* PROBLEM DETAILS
From the entries that follow, reproduce exactly and only the lines from the line with "- Atp1b2 (ATPase, Na+/K+" to the line with "- Uchl5 (ubiquitin", endpoints included.
[[ RECORD SET, beginning ]]
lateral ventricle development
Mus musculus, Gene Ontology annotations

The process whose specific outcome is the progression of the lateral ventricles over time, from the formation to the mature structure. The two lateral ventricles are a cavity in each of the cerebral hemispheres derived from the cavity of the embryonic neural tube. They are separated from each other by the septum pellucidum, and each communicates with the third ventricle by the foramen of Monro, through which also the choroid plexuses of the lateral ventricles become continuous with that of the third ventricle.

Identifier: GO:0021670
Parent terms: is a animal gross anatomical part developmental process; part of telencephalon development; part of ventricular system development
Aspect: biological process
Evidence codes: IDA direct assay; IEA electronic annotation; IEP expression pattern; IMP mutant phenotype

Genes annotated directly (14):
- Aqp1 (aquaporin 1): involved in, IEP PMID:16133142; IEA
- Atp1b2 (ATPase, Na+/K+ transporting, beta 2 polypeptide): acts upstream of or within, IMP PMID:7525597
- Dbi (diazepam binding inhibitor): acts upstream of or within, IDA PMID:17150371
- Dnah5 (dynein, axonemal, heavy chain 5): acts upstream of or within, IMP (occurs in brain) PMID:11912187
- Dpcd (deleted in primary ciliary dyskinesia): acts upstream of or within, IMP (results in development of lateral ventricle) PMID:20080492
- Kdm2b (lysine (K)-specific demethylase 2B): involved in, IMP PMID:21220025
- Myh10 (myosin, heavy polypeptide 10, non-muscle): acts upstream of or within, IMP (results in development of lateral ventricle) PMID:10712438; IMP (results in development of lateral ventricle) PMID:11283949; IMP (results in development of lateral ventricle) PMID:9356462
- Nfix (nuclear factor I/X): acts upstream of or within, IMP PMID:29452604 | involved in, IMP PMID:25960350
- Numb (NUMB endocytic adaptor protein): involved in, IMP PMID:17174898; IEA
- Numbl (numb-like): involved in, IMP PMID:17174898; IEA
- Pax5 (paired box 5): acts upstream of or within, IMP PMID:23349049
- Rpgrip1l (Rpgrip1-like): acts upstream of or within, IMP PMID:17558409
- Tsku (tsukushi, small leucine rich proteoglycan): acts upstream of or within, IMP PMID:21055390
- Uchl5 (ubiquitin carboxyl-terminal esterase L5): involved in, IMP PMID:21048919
[[ RECORD SET, end ]]
[[ RECORD SET, beginning ]]
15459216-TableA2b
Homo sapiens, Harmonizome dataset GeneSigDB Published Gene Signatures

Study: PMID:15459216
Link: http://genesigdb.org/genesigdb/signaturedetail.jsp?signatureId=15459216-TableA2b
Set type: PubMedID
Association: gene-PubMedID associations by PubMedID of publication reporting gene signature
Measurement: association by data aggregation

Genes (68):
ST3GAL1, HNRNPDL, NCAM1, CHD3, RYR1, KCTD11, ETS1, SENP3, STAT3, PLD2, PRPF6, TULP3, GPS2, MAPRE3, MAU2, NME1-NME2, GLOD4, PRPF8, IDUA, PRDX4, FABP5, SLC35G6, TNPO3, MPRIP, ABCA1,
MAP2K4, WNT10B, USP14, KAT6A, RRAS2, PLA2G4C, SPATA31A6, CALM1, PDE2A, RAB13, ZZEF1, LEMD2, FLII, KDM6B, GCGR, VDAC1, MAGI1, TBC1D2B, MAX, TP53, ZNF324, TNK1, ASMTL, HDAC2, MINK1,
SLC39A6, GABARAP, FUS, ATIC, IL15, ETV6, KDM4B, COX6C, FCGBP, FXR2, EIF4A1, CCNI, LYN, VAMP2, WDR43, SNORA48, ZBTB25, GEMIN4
[[ RECORD SET, end ]]
* TASK OUTPUT
- Atp1b2 (ATPase, Na+/K+ transporting, beta 2 polypeptide): acts upstream of or within, IMP PMID:7525597
- Dbi (diazepam binding inhibitor): acts upstream of or within, IDA PMID:17150371
- Dnah5 (dynein, axonemal, heavy chain 5): acts upstream of or within, IMP (occurs in brain) PMID:11912187
- Dpcd (deleted in primary ciliary dyskinesia): acts upstream of or within, IMP (results in development of lateral ventricle) PMID:20080492
- Kdm2b (lysine (K)-specific demethylase 2B): involved in, IMP PMID:21220025
- Myh10 (myosin, heavy polypeptide 10, non-muscle): acts upstream of or within, IMP (results in development of lateral ventricle) PMID:10712438; IMP (results in development of lateral ventricle) PMID:11283949; IMP (results in development of lateral ventricle) PMID:9356462
- Nfix (nuclear factor I/X): acts upstream of or within, IMP PMID:29452604 | involved in, IMP PMID:25960350
- Numb (NUMB endocytic adaptor protein): involved in, IMP PMID:17174898; IEA
- Numbl (numb-like): involved in, IMP PMID:17174898; IEA
- Pax5 (paired box 5): acts upstream of or within, IMP PMID:23349049
- Rpgrip1l (Rpgrip1-like): acts upstream of or within, IMP PMID:17558409
- Tsku (tsukushi, small leucine rich proteoglycan): acts upstream of or within, IMP PMID:21055390
- Uchl5 (ubiquitin carboxyl-terminal esterase L5): involved in, IMP PMID:21048919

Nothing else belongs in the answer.